Taking away a parent's driving privileges is a difficult thing to do so keep in mind that you may not succeed. The last thing any aging parent wants to do in their golden years is depend on you or anyone else for help, especially if he or she has always been independent. So before you share your concerns with your parents, have a plan in place that will be easy and simple to follow, one that won't interfere with their normal routine too much.

With my parents, it was a family endeavor. Siblings, adult grandchildren, sisters and brothers all pitched in. Some did errands, some cooked meals or brought meals to them, others helped manage their bills and payments so nothing lapsed, and some simply visited since they were housebound most of the time. Some of the younger grandchildren might even show them how to use email and Skype to stay connected.

Be sure to contact family and friends to encourage consistent visits to help prevent your parents from getting lonely or depressed, a leading cause of suicide among the elderly.
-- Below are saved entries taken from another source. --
One subsystem of Achromobacter xylosoxidans GCF_002192705.1 (cristalzucsd/Achromobacter_xylosoxidans), a genome-scale metabolic model of Achromobacter xylosoxidans: 27 reactions and 21 genes.
The model file names no subsystems; reactions are grouped by the subsystem or pathway that their identifiers have in BiGG, VMH, KEGG or MetaCyc.

1. Dihydroorotase, EC 3.5.2.3
   (S)-Dihydroorotate + H2O <-> H+ + N-Carbamoyl-L-aspartate  (cytoplasm)
   Genes: G_WP_373559907__46__1

2. Orotidine-5'-phosphate decarboxylase, EC 4.1.1.23
   H+ + Orotidine 5'-phosphate -> UMP + CO2  (cytoplasm)
   Genes: G_WP_088153435__46__1

3. Orotate phosphoribosyltransferase, EC 2.4.2.10
   Orotidine 5'-phosphate + Diphosphate <-> 5-Phospho-alpha-D-ribose 1-diphosphate + Orotate  (cytoplasm)
   Genes: G_WP_088157657__46__1

4. Glutamine phosphoribosyldiphosphate amidotransferase, EC 2.4.2.14
   L-Glutamine + H2O + 5-Phospho-alpha-D-ribose 1-diphosphate -> Diphosphate + L-Glutamate + 5-Phospho-beta-D-ribosylamine  (cytoplasm)
   Genes: G_WP_088140159__46__1 or G_WP_088140159__46__1

5. Phosphoribosylglycinamide synthase, EC 6.3.4.13
   ATP + Glycine + 5-Phospho-beta-D-ribosylamine <-> H+ + ADP + Phosphate + N1-(5-Phospho-D-ribosyl)glycinamide  (cytoplasm)
   Genes: G_WP_088139486__46__1

6. Phosphoribosylglycinamide formyltransferase, EC 2.1.2.2
   10-Formyltetrahydrofolate + N1-(5-Phospho-D-ribosyl)glycinamide <-> H+ + 5,6,7,8-Tetrahydrofolate + N2-Formyl-N1-(5-phospho-D-ribosyl)glycinamide  (cytoplasm)
   Genes: G_WP_088159649__46__1

7. Phosphoribosylformylglycinamidine synthase, EC 6.3.5.3
   ATP + L-Glutamine + H2O + N2-Formyl-N1-(5-phospho-D-ribosyl)glycinamide -> 2-(Formamido)-N1-(5-phospho-D-ribosyl)acetamidine + H+ + ADP + Phosphate + L-Glutamate  (cytoplasm)
   Genes: G_WP_088158174__46__1 or G_WP_088158174__46__1

8. Phosphoribosylaminoimidazole synthase, EC 6.3.3.1
   2-(Formamido)-N1-(5-phospho-D-ribosyl)acetamidine + ATP -> 2 H+ + ADP + 5-amino-1-(5-phospho-D-ribosyl)imidazole + Phosphate  (cytoplasm)
   Genes: G_WP_088138504__46__1

9. Phosphoribosylaminoimidazole carboxylase, EC 6.3.4.18
   5-amino-1-(5-phospho-D-ribosyl)imidazole + ATP + Bicarbonate -> H+ + ADP + Phosphate + 5-phosphoribosyl-5-carboxyaminoimidazole  (cytoplasm)
   Genes: G_WP_088159460__46__1

10. Phosphoribosylaminoimidazole carboxylase (mutase rxn), EC 5.4.99.18
   5-amino-1-(5-phospho-D-ribosyl)imidazole-4-carboxylate <-> 5-phosphoribosyl-5-carboxyaminoimidazole  (cytoplasm)
   Genes: G_WP_013395671__46__1

11. Phosphoribosylaminoimidazolecarboxamide formyltransferase, EC 2.1.2.3
   10-Formyltetrahydrofolate + 5-Amino-1-(5-Phospho-D-ribosyl)imidazole-4-carboxamide <-> 5,6,7,8-Tetrahydrofolate + 5-Formamido-1-(5-phospho-D-ribosyl)imidazole-4-carboxamide  (cytoplasm)
   Genes: G_WP_088138442__46__1

12. IMP cyclohydrolase, EC 2.1.2.3, 3.5.4.10
   IMP + H2O <-> 5-Formamido-1-(5-phospho-D-ribosyl)imidazole-4-carboxamide  (cytoplasm)
   Genes: G_WP_088138442__46__1

13. GAR transformylase-T, EC 2.1.2.-
   ATP + Formate + N1-(5-Phospho-D-ribosyl)glycinamide -> H+ + ADP + Phosphate + N2-Formyl-N1-(5-phospho-D-ribosyl)glycinamide  (cytoplasm)
   Genes: G_WP_088158986__46__1

14. Dihydoorotic acid dehydrogenase (quinone8)
   (S)-Dihydroorotate + Ubiquinone-8 -> Ubiquinol-8 + Orotate  (cytoplasm)
   Genes: G_WP_088158917__46__1

15. Aspartate carbamoyltransferase, EC 2.1.3.2
   L-Aspartate + Carbamoyl phosphate -> H+ + Phosphate + N-Carbamoyl-L-aspartate  (cytoplasm)
   Genes: G_WP_088139311__46__1

16. Purine Nucleoside Phorphoramidase
   GMP-N-?-(N-?-acetyl lysine methyl ester) 5'-phosphoramidate + H2O -> N-?-acetyl lysine methyl ester + GMP  (cytoplasm)
   Genes: G_WP_088143705__46__1

17. GMP reductase, EC 1.7.1.7
   2 H+ + GMP + NADPH -> IMP + Ammonium + NADP+  (cytoplasm)
   Genes: G_WP_013394369__46__1

18. Adenylosuccinate synthase, EC 6.3.4.4
   L-Aspartate + IMP + GTP -> 2 H+ + Phosphate + GDP + N6-(1,2-Dicarboxyethyl)-AMP  (cytoplasm)
   Genes: G_WP_179216432__46__1

19. Adenylsuccinate lyase, EC 4.3.2.2
   N6-(1,2-Dicarboxyethyl)-AMP <-> Fumarate + AMP  (cytoplasm)
   Genes: G_WP_013392589__46__1

20. Adenylosuccinate lyase, EC 4.3.2.2
   (S)-2-[5-Amino-1-(5-phospho-D-ribosyl)imidazole-4-carboxamido]succinate <-> 5-Amino-1-(5-Phospho-D-ribosyl)imidazole-4-carboxamide + Fumarate  (cytoplasm)
   Genes: G_WP_013392589__46__1

21. Fumarate dependent DHORD, EC 1.3.98.1
   (S)-Dihydroorotate + Fumarate -> Orotate + Succinate  (cytoplasm)

22. IMP dehydrogenase, EC 1.1.1.205
   IMP + NAD+ + H2O -> H+ + Xanthosine 5'-phosphate + NADH  (cytoplasm)
   Genes: G_WP_013394369__46__1

23. GMP synthase, EC 6.3.5.2
   ATP + L-Glutamine + Xanthosine 5'-phosphate + H2O -> 2 H+ + Diphosphate + L-Glutamate + GMP + AMP  (cytoplasm)
   Genes: G_WP_088159415__46__1

24. GMP synthase, EC 6.3.5.2
   Ammonium + ATP + Xanthosine 5'-phosphate -> 2 H+ + Diphosphate + GMP + AMP  (cytoplasm)
   Genes: G_WP_088159415__46__1

25. Dihydroorotic acid (menaquinone-8)
   (S)-Dihydroorotate + Menaquinone 8 -> Menaquinol 8 + Orotate  (cytoplasm)

26. CTP synthase (glutamine), EC 6.3.4.2
   ATP + UTP + L-Glutamine + H2O -> 2 H+ + CTP + ADP + Phosphate + L-Glutamate  (cytoplasm)
   Genes: G_WP_088139092__46__1

27. Phosphoribosylaminoimidazolesuccinocarboxamide synthase, EC 6.3.2.6
   L-Aspartate + 5-amino-1-(5-phospho-D-ribosyl)imidazole-4-carboxylate + ATP -> H+ + ADP + Phosphate + (S)-2-[5-Amino-1-(5-phospho-D-ribosyl)imidazole-4-carboxamido]succinate  (cytoplasm)
   Genes: G_WP_013395674__46__1

Genes: G_WP_373559907__46__1, G_WP_088153435__46__1, G_WP_088157657__46__1, G_WP_088138442__46__1, G_WP_013395671__46__1, G_WP_013392589__46__1, G_WP_088158917__46__1, G_WP_179216432__46__1, G_WP_088139311__46__1, G_WP_088159415__46__1, G_WP_088159460__46__1, G_WP_088143705__46__1, G_WP_088159649__46__1, G_WP_088140159__46__1, G_WP_088138504__46__1, G_WP_088139092__46__1, G_WP_013394369__46__1, G_WP_088158986__46__1, G_WP_088158174__46__1, G_WP_088139486__46__1, G_WP_013395674__46__1

Subsystem: Purine and Pyrimidine Biosynthesis
MAR07410 | H2O + keratan sulfate I, degradation product 28 -> keratan sulfate I, degradation product 29 + N-acetylglucosamine | lysosome | 3.2.1.52 | HEXB or HEXD or HEXA | -
MAR07412 | H2O + keratan sulfate I, degradation product 29 -> galactose + keratan sulfate I, degradation product 30 | lysosome | 3.1.6.4, 3.2.1.18, 3.2.1.23, 3.4.16.5 | CTSA and GALNS and GLB1 and NEU1 | -
MAR07413 | H2O + keratan sulfate I, degradation product 30 -> H+ + keratan sulfate I, degradation product 31 + sulfate | lysosome | 3.1.6.14 | GNS | -
MAR07414 | H2O + keratan sulfate I, degradation product 31 -> keratan sulfate I, degradation product 32 + N-acetylglucosamine | lysosome | 3.2.1.52 | HEXB or HEXD or HEXA | -
MAR07416 | H2O + keratan sulfate I, degradation product 32 -> galactose + keratan sulfate I, degradation product 33 | lysosome | 3.1.6.4, 3.2.1.18, 3.2.1.23, 3.4.16.5 | CTSA and GALNS and GLB1 and NEU1 | -
MAR07417 | H2O + keratan sulfate I, degradation product 33 -> H+ + keratan sulfate I, degradation product 34 + sulfate | lysosome | 3.1.6.14 | GNS | -
MAR07419 | H2O + keratan sulfate I, degradation product 34 -> keratan sulfate I, degradation product 35 + N-acetylglucosamine | lysosome | 3.2.1.52 | HEXB or HEXD or HEXA | -
MAR07420 | H2O + keratan sulfate I, degradation product 35 -> galactose + keratan sulfate I, degradation product 36 | lysosome | 3.1.6.4, 3.2.1.18, 3.2.1.23, 3.4.16.5 | CTSA and GALNS and GLB1 and NEU1 | -
MAR07421 | H2O + keratan sulfate I, degradation product 36 -> H+ + keratan sulfate I, degradation product 37 + sulfate | lysosome | 3.1.6.14 | GNS | -
MAR07422 | H2O + keratan sulfate I, degradation product 37 -> keratan sulfate I, degradation product 38 + N-acetylglucosamine | lysosome | 3.2.1.52 | HEXB or HEXD or HEXA | -
MAR07424 | H2O + keratan sulfate I, degradation product 38 -> galactose + keratan sulfate I, degradation product 39 | lysosome | 3.1.6.4, 3.2.1.18, 3.2.1.23, 3.4.16.5 | CTSA and GALNS and GLB1 and NEU1 | -
MAR07425 | H2O + keratan sulfate I, degradation product 39 -> keratan sulfate I, degradation product 40 + N-acetylglucosamine | lysosome | 3.2.1.52 | HEXB or HEXD or HEXA | -
MAR07426 | H2O + keratan sulfate I, degradation product 40 -> galactose + keratan sulfate I, degradation product 41 | lysosome | 3.1.6.4, 3.2.1.18, 3.2.1.23, 3.4.16.5 | CTSA and GALNS and GLB1 and NEU1 | -
MAR07427 | H2O + keratan sulfate I, degradation product 41 -> (alpha-D-mannosyl)2-beta-D-mannosyl-N-acetylglucosamine + N-acetylglucosamine | lysosome | 3.2.1.52 | HEXB or HEXD or HEXA | -
MAR07423 | 2 H2O + keratan sulfate I, degradation product 36 -> H+ + keratan sulfate I, degradation product 38 + N-acetylglucosamine + sulfate | lysosome | 3.2.1.52 | HEXB or HEXD or HEXA | -
MAR07418 | 2 H2O + keratan sulfate I, degradation product 33 -> H+ + keratan sulfate I, degradation product 35 + N-acetylglucosamine + sulfate | lysosome | 3.2.1.52 | HEXB or HEXD or HEXA | -
MAR07415 | 2 H2O + keratan sulfate I, degradation product 30 -> H+ + keratan sulfate I, degradation product 32 + N-acetylglucosamine + sulfate | lysosome | 3.2.1.52 | HEXB or HEXD or HEXA | -
MAR07411 | 2 H2O + keratan sulfate I, degradation product 27 -> H+ + keratan sulfate I, degradation product 29 + N-acetylglucosamine + sulfate | lysosome | 3.2.1.52 | HEXB or HEXD or HEXA | -
MAR07407 | 2 H2O + keratan sulfate I, degradation product 24 -> H+ + keratan sulfate I, degradation product 26 + N-acetylglucosamine + sulfate | lysosome | 3.2.1.52 | HEXB or HEXD or HEXA | -
MAR07403 | 2 H2O + keratan sulfate I, degradation product 21 -> H+ + keratan sulfate I, degradation product 23 + N-acetylglucosamine + sulfate | lysosome | 3.2.1.52 | HEXB or HEXD or HEXA | -
MAR07398 | 2 H2O + keratan sulfate I, degradation product 18 -> H+ + keratan sulfate I, degradation product 20 + N-acetylglucosamine + sulfate | lysosome | 3.2.1.52 | HEXB or HEXD or HEXA | -
MAR07395 | 2 H2O + keratan sulfate I, degradation product 15 -> H+ + keratan sulfate I, degradation product 17 + N-acetylglucosamine + sulfate | lysosome | 3.2.1.52 | HEXB or HEXD or HEXA | -
MAR07391 | 2 H2O + keratan sulfate I, degradation product 12 -> H+ + keratan sulfate I, degradation product 14 + N-acetylglucosamine + sulfate | lysosome | 3.2.1.52 | HEXB or HEXD or HEXA | -
MAR07387 | 2 H2O + keratan sulfate I, degradation product 9 -> H+ + keratan sulfate I, degradation product 11 + N-acetylglucosamine + sulfate | lysosome | 3.2.1.52 | HEXB or HEXD or HEXA | -
MAR07382 | 3 H2O + keratan sulfate I, degradation product 6 -> H+ + keratan sulfate I, degradation product 8 + 2 N-acetylglucosamine + sulfate | lysosome | 3.2.1.52 | HEXB or HEXD or HEXA | -
MAR07455 | H2O + keratan sulfate II (core 2-linked) -> keratan sulfate II (core 2-linked), degradation product 1 + N-acetylneuraminate | lysosome | 3.1.6.4, 3.2.1.18, 3.2.1.23, 3.4.16.5 | CTSA and GALNS and GLB1 and NEU1 | -
MAR07456 | H2O + keratan sulfate II (core 2-linked), degradation product 1 -> H+ + keratan sulfate II (core 2-linked), degradation product 2 + sulfate | lysosome | 3.1.6.4, 3.2.1.18, 3.2.1.23, 3.4.16.5 | CTSA and GALNS and GLB1 and NEU1 | -
MAR07457 | 2 H2O + keratan sulfate II (core 2-linked), degradation product 2 -> 2 galactose + keratan sulfate II (core 2-linked), degradation product 3 | lysosome | 3.1.6.4, 3.2.1.18, 3.2.1.23, 3.4.16.5 | CTSA and GALNS and GLB1 and NEU1 | -
MAR07458 | H2O + keratan sulfate II (core 2-linked), degradation product 3 -> H+ + keratan sulfate II (core 2-linked), degradation product 4 + sulfate | lysosome | 3.1.6.14 | GNS | -
MAR07460 | H2O + keratan sulfate II (core 2-linked), degradation product 4 -> keratan sulfate II (core 2-linked), degradation product 5 + N-acetylglucosamine | lysosome | 3.2.1.52 | HEXB or HEXD or HEXA | -
MAR07461 | H2O + keratan sulfate II (core 2-linked), degradation product 5 -> galactose + keratan sulfate II (core 2-linked), degradation product 6 | lysosome | 3.1.6.4, 3.2.1.18, 3.2.1.23, 3.4.16.5 | CTSA and GALNS and GLB1 and NEU1 | -
MAR07462 | 2 H2O + keratan sulfate II (core 2-linked), degradation product 6 -> H+ + keratan sulfate II (core 2-linked), degradation product 8 + N-acetylglucosamine + sulfate | lysosome | 3.2.1.52 | HEXB or HEXD or HEXA | -
MAR07465 | H2O + keratan sulfate II (core 2-linked), degradation product 8 -> galactose + keratan sulfate II (core 2-linked), degradation product 9 | lysosome | 3.1.6.4, 3.2.1.18, 3.2.1.23, 3.4.16.5 | CTSA and GALNS and GLB1 and NEU1 | -
MAR07466 | H2O + keratan sulfate II (core 2-linked), degradation product 9 -> F1alpha + N-acetylglucosamine | lysosome | 3.2.1.52 | HEXB or HEXD or HEXA | -
MAR07467 | F1alpha + H2O -> core 6 + galactose | lysosome | 3.1.6.4, 3.2.1.18, 3.2.1.23, 3.4.16.5 | CTSA and GALNS and GLB1 and NEU1 | -
MAR07468 | core 6 + H2O -> N-acetylglucosamine + Tn-antigen | lysosome | - | - | -
MAR07469 | H+ + Tn-antigen + UDP -> [protein]-L-serine + UDP-N-acetyl-D-galactosamine | lysosome | 3.2.1.49 | NAGA | -
N-Acetylgalactosaminidase, Alpha- | H+ + Tn-antigen + UDP -> UDP-N-acetyl-D-galactosamine + Protein-Linked Serine Or Threonine Residue (O-Glycosylation Site) | lysosome | 3.2.1.49 | NAGA | 2174888, 2551294
MAR07463 | H2O + keratan sulfate II (core 2-linked), degradation product 6 -> H+ + keratan sulfate II (core 2-linked), degradation product 7 + sulfate | lysosome | 3.1.6.14 | GNS | -
MAR07464 | H2O + keratan sulfate II (core 2-linked), degradation product 7 -> keratan sulfate II (core 2-linked), degradation product 8 + N-acetylglucosamine | lysosome | 3.2.1.52 | HEXB or HEXD or HEXA | -
MAR07459 | 2 H2O + keratan sulfate II (core 2-linked), degradation product 3 -> H+ + keratan sulfate II (core 2-linked), degradation product 5 + N-acetylglucosamine + sulfate | lysosome | 3.2.1.52 | HEXB or HEXD or HEXA | -
MAR07484 | H2O + keratan sulfate II (core 4-linked) -> keratan sulfate II (core 4-linked), degradation product 1 + N-acetylneuraminate | lysosome | 3.1.6.4, 3.2.1.18, 3.2.1.23, 3.4.16.5 | CTSA and GALNS and GLB1 and NEU1 | -
MAR07485 | H2O + keratan sulfate II (core 4-linked), degradation product 1 -> H+ + keratan sulfate II (core 4-linked), degradation product 2 + sulfate | lysosome | 3.1.6.4, 3.2.1.18, 3.2.1.23, 3.4.16.5 | CTSA and GALNS and GLB1 and NEU1 | -
MAR07486 | 2 H2O + keratan sulfate II (core 4-linked), degradation product 2 -> 2 galactose + keratan sulfate II (core 4-linked), degradation product 3 | lysosome | 3.1.6.4, 3.2.1.18, 3.2.1.23, 3.4.16.5 | CTSA and GALNS and GLB1 and NEU1 | -
MAR07487 | H2O + keratan sulfate II (core 4-linked), degradation product 3 -> H+ + keratan sulfate II (core 4-linked), degradation product 4 + sulfate | lysosome | 3.1.6.14 | GNS | -
MAR07489 | 2 H2O + keratan sulfate II (core 4-linked), degradation product 4 -> keratan sulfate II (core 2-linked), degradation product 5 + 2 N-acetylglucosamine | lysosome | 3.2.1.52 | HEXB or HEXD or HEXA | -
MAR07488 | 3 H2O + keratan sulfate II (core 4-linked), degradation product 3 -> H+ + keratan sulfate II (core 2-linked), degradation product 5 + 2 N-acetylglucosamine + sulfate | lysosome | 3.2.1.52 | HEXB or HEXD or HEXA | -

Genes: FUCA2, FUCA1, AGA, ENGASE, CTSA, GALNS, GLB1, NEU1, GNS, HEXB, HEXD, HEXA, NAGA
178. (No4)
   5.4616e-08 prot_O60512 [extracellular] + pmet_HMR_7340 [Golgi apparatus] -> keratan sulfate I biosynthesis, precursor 6 [Golgi apparatus] + UDP [Golgi apparatus]
   Genes: B4GALT3

179. (No2)
   pmet_HMR_7339 [Golgi apparatus] + 0.00053419 prot_Q8NCG5 [extracellular] -> keratan sulfate I biosynthesis, precursor 5 [Golgi apparatus] + PAP [Golgi apparatus]
   Genes: CHST4

180. (No3)
   pmet_HMR_7339 [Golgi apparatus] + 0.00053419 prot_Q9Y4C5 [extracellular] -> keratan sulfate I biosynthesis, precursor 5 [Golgi apparatus] + PAP [Golgi apparatus]
   Genes: CHST2

181. (No4)
   pmet_HMR_7339 [Golgi apparatus] + 0.00053419 prot_Q9GZX3 [extracellular] -> keratan sulfate I biosynthesis, precursor 5 [Golgi apparatus] + PAP [Golgi apparatus]
   Genes: CHST6

182. (No2)
   0.00029869 prot_O43505 [extracellular] + pmet_HMR_7338 [Golgi apparatus] -> keratan sulfate I biosynthesis, precursor 4 [Golgi apparatus] + UDP [Golgi apparatus]
   Genes: B4GAT1

183. (No3)
   0.00029869 prot_Q67FW5 [extracellular] + pmet_HMR_7338 [Golgi apparatus] -> keratan sulfate I biosynthesis, precursor 4 [Golgi apparatus] + UDP [Golgi apparatus]
   Genes: QTGAL

184. (No4)
   0.00029869 prot_Q7Z7M8 [extracellular] + pmet_HMR_7338 [Golgi apparatus] -> keratan sulfate I biosynthesis, precursor 4 [Golgi apparatus] + UDP [Golgi apparatus]
   Genes: B3GNT8

185. (No5)
   0.0015694 prot_Q9Y2A9 [extracellular] + pmet_HMR_7338 [Golgi apparatus] -> keratan sulfate I biosynthesis, precursor 4 [Golgi apparatus] + UDP [Golgi apparatus]
   Genes: B3GNT3

186. (No2)
   5.4616e-08 prot_O60909 [extracellular] + pmet_HMR_7337 [Golgi apparatus] -> keratan sulfate I biosynthesis, precursor 3 [Golgi apparatus] + UDP [Golgi apparatus]
   Genes: B4GALT2

187. (No3)
   5.4616e-08 prot_O43286 [extracellular] + pmet_HMR_7337 [Golgi apparatus] -> keratan sulfate I biosynthesis, precursor 3 [Golgi apparatus] + UDP [Golgi apparatus]
   Genes: B4GALT5

188. (No4)
   5.4616e-08 prot_O60512 [extracellular] + pmet_HMR_7337 [Golgi apparatus] -> keratan sulfate I biosynthesis, precursor 3 [Golgi apparatus] + UDP [Golgi apparatus]
   Genes: B4GALT3

189. (No2)
   0.00029869 prot_O43505 [extracellular] + pmet_HMR_7336 [Golgi apparatus] -> keratan sulfate I biosynthesis, precursor 2 [Golgi apparatus] + UDP [Golgi apparatus]
   Genes: B4GAT1

190. (No3)
   0.00029869 prot_Q67FW5 [extracellular] + pmet_HMR_7336 [Golgi apparatus] -> keratan sulfate I biosynthesis, precursor 2 [Golgi apparatus] + UDP [Golgi apparatus]
   Genes: QTGAL

191. (No4)
   0.00029869 prot_Q7Z7M8 [extracellular] + pmet_HMR_7336 [Golgi apparatus] -> keratan sulfate I biosynthesis, precursor 2 [Golgi apparatus] + UDP [Golgi apparatus]
   Genes: B3GNT8

192. (No5)
   0.0015694 prot_Q9Y2A9 [extracellular] + pmet_HMR_7336 [Golgi apparatus] -> keratan sulfate I biosynthesis, precursor 2 [Golgi apparatus] + UDP [Golgi apparatus]
   Genes: B3GNT3

193. (No2)
   pmet_HMR_7335 [Golgi apparatus] + 8.6806e-06 prot_Q11203 [extracellular] -> CMP [Golgi apparatus] + keratan sulfate I biosynthesis, precursor 1 [Golgi apparatus]
   Genes: ST3GAL3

Arrange times for them to get out and visit others as well, perhaps every Saturday or Sunday for a few hours. Keep in mind, as parents get old, many of their friends have passed on, so finding other ways to keep them engaged mentally and physically can be daunting.

There are many very active senior centers and organizations in every community that offer activities, age-appropriate events and games, as well as shuttle services to and from activities and doctor appointments. Some call this adult day care. Google 'senior community centers' in the town in which they live to find out what services are offered. Keeping your parents as mobile as possible is not only the healthiest choice for them, it's also healthy for your peace of mind.

I recently learned of a national organization called Visiting Angels, that offers in-home care such as meals, housekeeping, health and/or hygiene care, and errands. They offer very flexible schedules, as well, which could easily accommodate your busy work and family schedule, and lightening your load.

It's our responsibility to ensure that safe driving habits are practiced not only by our children, but by our aging parents as well. Take good care of them, and treat them with the same dignity and respect that you would want for yourself when you're their age. It's never as far away as we think.